**ASSIGNMENT:** As the answer, set down the lines below from the one containing "Genes: WP_079484151.1 or" through the one containing "Genes: WP_079484730.1", exactly and inclusively, and no others.
##### EXERCISE MATERIAL #####
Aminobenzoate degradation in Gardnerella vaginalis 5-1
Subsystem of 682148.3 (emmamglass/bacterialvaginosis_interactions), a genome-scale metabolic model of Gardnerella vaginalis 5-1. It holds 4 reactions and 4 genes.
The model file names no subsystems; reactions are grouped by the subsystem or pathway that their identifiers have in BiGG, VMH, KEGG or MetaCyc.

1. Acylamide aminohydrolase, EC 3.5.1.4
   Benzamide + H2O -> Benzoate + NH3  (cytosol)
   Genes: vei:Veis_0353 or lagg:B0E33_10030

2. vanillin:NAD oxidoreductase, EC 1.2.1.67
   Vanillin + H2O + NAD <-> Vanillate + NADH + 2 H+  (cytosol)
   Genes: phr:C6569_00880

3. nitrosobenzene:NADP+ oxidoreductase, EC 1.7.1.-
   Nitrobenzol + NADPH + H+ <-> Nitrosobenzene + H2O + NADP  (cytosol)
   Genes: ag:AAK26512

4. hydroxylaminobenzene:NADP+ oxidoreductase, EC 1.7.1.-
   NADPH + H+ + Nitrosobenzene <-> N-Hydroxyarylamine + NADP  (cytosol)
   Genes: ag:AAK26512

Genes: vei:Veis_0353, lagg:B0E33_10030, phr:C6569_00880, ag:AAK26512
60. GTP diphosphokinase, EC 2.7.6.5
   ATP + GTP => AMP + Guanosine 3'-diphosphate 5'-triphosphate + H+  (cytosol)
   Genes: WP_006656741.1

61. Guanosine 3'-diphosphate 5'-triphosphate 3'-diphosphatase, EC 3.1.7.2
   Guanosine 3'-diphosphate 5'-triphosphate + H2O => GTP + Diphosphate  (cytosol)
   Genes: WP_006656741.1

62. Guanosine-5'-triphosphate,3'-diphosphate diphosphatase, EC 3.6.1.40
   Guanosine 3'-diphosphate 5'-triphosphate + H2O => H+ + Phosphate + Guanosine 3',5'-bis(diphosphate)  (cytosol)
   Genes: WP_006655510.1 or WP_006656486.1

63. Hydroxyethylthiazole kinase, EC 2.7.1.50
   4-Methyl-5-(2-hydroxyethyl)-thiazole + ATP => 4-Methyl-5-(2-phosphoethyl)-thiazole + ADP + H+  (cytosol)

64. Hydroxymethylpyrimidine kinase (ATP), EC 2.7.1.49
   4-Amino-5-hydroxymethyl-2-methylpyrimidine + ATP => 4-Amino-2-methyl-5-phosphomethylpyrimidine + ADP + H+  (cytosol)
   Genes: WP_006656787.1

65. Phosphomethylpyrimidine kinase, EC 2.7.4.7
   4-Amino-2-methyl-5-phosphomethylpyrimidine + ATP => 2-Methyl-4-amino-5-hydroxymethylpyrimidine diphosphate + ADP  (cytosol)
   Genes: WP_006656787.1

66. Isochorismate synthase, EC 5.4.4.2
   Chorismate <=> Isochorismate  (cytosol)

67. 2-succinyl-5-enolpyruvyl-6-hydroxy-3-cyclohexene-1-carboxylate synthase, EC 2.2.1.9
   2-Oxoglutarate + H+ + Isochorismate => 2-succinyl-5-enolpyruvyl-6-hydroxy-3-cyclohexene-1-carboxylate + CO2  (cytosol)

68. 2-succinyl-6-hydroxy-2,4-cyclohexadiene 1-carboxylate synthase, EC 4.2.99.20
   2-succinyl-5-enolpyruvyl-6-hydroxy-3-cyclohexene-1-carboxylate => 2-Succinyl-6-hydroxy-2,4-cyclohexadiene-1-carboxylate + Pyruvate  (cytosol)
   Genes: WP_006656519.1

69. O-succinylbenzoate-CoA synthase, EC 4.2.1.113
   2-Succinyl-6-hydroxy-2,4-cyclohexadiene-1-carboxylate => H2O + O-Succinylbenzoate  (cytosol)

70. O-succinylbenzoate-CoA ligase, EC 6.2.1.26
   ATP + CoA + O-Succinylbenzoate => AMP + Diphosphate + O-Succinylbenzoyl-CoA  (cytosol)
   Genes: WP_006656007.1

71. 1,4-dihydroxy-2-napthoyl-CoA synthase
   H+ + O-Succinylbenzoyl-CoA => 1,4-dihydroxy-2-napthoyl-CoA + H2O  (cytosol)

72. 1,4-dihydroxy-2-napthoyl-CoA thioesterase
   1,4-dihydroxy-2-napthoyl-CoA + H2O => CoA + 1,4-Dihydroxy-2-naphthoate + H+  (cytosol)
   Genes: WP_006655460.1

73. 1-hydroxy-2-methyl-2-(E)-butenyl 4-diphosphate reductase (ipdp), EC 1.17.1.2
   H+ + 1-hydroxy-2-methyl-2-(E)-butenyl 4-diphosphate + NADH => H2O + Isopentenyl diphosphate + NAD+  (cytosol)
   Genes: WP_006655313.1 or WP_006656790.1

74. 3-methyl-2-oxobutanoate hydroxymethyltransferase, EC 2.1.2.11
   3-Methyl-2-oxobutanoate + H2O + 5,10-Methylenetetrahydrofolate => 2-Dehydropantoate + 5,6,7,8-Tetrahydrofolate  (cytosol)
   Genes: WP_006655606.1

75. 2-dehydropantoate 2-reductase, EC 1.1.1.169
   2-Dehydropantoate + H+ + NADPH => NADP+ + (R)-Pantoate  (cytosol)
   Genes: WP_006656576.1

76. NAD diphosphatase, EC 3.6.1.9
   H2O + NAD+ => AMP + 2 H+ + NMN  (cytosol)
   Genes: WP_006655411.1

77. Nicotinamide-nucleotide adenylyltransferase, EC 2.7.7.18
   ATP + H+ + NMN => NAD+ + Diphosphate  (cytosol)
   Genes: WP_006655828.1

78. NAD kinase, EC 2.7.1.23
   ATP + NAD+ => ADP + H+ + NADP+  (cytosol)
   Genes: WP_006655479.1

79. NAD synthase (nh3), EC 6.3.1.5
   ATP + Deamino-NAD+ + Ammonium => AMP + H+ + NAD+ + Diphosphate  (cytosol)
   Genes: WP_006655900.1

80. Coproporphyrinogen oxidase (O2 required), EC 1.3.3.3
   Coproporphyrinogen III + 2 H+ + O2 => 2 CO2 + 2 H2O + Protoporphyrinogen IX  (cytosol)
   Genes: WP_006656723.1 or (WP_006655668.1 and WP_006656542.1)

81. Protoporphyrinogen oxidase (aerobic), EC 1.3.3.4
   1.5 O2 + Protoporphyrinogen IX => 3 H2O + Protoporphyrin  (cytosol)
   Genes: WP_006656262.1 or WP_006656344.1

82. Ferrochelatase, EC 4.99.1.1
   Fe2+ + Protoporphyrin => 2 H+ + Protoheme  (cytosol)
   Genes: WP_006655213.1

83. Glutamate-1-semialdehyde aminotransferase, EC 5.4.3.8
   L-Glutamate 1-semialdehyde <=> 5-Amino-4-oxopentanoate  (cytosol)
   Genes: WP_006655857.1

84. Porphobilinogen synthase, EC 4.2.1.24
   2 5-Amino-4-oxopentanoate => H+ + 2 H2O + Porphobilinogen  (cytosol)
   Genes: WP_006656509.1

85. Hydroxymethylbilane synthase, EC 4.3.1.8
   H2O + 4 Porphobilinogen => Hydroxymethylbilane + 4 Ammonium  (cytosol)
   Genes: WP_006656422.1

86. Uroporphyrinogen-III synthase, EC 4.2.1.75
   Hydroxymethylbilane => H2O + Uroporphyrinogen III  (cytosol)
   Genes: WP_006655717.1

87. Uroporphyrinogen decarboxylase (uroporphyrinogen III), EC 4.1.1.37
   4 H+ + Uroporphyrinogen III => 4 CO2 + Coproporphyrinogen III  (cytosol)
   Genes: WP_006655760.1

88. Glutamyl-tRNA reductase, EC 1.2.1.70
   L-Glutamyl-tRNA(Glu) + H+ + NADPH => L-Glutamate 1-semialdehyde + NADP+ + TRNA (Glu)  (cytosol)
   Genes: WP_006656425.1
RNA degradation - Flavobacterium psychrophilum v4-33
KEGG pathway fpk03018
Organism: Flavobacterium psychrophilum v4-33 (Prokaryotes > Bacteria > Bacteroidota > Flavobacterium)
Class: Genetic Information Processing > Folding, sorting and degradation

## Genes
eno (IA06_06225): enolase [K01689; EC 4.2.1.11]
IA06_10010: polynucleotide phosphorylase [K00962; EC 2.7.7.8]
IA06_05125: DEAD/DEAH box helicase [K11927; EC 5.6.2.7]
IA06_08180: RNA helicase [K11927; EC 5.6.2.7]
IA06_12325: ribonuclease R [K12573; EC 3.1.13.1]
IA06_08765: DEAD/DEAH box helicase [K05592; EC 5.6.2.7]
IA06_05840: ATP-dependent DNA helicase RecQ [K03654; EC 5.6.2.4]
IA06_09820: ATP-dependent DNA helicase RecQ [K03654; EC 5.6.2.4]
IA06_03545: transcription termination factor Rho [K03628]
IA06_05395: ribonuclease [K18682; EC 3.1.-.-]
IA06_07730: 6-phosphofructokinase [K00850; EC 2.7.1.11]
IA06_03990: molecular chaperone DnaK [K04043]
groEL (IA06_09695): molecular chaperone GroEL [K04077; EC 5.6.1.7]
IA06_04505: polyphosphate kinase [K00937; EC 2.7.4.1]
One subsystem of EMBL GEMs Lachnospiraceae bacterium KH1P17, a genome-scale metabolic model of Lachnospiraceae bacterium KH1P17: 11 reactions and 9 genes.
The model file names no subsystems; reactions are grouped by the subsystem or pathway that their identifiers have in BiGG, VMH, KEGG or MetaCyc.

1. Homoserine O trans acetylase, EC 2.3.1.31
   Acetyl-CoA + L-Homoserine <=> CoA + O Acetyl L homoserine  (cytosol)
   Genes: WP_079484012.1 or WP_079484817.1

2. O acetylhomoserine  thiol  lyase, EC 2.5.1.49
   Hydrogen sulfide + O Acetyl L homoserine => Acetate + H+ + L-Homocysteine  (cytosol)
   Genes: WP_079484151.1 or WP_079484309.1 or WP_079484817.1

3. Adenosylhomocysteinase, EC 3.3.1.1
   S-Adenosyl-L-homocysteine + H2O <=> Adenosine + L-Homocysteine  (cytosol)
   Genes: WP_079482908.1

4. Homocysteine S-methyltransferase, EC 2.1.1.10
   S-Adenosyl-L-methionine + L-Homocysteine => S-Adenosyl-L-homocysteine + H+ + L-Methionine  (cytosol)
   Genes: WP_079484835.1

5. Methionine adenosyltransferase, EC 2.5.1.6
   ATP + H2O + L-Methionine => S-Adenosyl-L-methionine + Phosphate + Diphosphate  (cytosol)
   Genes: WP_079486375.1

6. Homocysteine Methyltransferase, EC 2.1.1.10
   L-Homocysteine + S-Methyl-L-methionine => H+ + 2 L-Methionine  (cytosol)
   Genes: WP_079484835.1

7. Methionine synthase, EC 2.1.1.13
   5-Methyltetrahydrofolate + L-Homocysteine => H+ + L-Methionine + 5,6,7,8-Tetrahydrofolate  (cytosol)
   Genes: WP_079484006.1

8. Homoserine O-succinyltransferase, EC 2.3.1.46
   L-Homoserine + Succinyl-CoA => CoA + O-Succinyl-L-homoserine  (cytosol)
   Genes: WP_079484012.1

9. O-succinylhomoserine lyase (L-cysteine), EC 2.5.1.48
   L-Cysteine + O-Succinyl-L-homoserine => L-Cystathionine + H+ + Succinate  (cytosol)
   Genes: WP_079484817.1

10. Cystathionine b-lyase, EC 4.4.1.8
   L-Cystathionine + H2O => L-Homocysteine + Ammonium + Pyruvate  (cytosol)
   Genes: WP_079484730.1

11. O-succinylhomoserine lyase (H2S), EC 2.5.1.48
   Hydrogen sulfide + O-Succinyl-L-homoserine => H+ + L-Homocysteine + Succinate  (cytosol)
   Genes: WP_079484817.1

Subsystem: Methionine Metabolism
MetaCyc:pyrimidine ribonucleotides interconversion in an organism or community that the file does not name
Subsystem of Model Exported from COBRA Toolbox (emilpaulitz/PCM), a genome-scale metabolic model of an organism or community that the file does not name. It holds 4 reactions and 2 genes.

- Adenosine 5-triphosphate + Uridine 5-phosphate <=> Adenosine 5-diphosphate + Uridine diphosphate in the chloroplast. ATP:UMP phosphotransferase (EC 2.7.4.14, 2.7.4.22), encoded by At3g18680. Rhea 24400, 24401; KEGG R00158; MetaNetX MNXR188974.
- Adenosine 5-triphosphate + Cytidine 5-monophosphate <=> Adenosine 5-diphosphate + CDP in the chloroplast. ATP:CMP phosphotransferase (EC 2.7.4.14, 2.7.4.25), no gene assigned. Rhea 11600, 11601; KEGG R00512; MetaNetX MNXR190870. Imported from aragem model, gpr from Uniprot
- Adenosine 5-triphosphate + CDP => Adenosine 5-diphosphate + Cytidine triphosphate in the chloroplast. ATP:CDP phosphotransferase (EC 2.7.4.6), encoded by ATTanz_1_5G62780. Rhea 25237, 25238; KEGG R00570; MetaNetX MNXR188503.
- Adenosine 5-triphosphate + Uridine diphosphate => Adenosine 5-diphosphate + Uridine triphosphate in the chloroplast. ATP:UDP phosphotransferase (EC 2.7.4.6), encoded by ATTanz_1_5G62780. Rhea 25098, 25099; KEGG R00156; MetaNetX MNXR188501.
#####
**SOLUTION FOR THIS EXERCISE:**
   Genes: WP_079484151.1 or WP_079484309.1 or WP_079484817.1

3. Adenosylhomocysteinase, EC 3.3.1.1
   S-Adenosyl-L-homocysteine + H2O <=> Adenosine + L-Homocysteine  (cytosol)
   Genes: WP_079482908.1

4. Homocysteine S-methyltransferase, EC 2.1.1.10
   S-Adenosyl-L-methionine + L-Homocysteine => S-Adenosyl-L-homocysteine + H+ + L-Methionine  (cytosol)
   Genes: WP_079484835.1

5. Methionine adenosyltransferase, EC 2.5.1.6
   ATP + H2O + L-Methionine => S-Adenosyl-L-methionine + Phosphate + Diphosphate  (cytosol)
   Genes: WP_079486375.1

6. Homocysteine Methyltransferase, EC 2.1.1.10
   L-Homocysteine + S-Methyl-L-methionine => H+ + 2 L-Methionine  (cytosol)
   Genes: WP_079484835.1

7. Methionine synthase, EC 2.1.1.13
   5-Methyltetrahydrofolate + L-Homocysteine => H+ + L-Methionine + 5,6,7,8-Tetrahydrofolate  (cytosol)
   Genes: WP_079484006.1

8. Homoserine O-succinyltransferase, EC 2.3.1.46
   L-Homoserine + Succinyl-CoA => CoA + O-Succinyl-L-homoserine  (cytosol)
   Genes: WP_079484012.1

9. O-succinylhomoserine lyase (L-cysteine), EC 2.5.1.48
   L-Cysteine + O-Succinyl-L-homoserine => L-Cystathionine + H+ + Succinate  (cytosol)
   Genes: WP_079484817.1

10. Cystathionine b-lyase, EC 4.4.1.8
   L-Cystathionine + H2O => L-Homocysteine + Ammonium + Pyruvate  (cytosol)
   Genes: WP_079484730.1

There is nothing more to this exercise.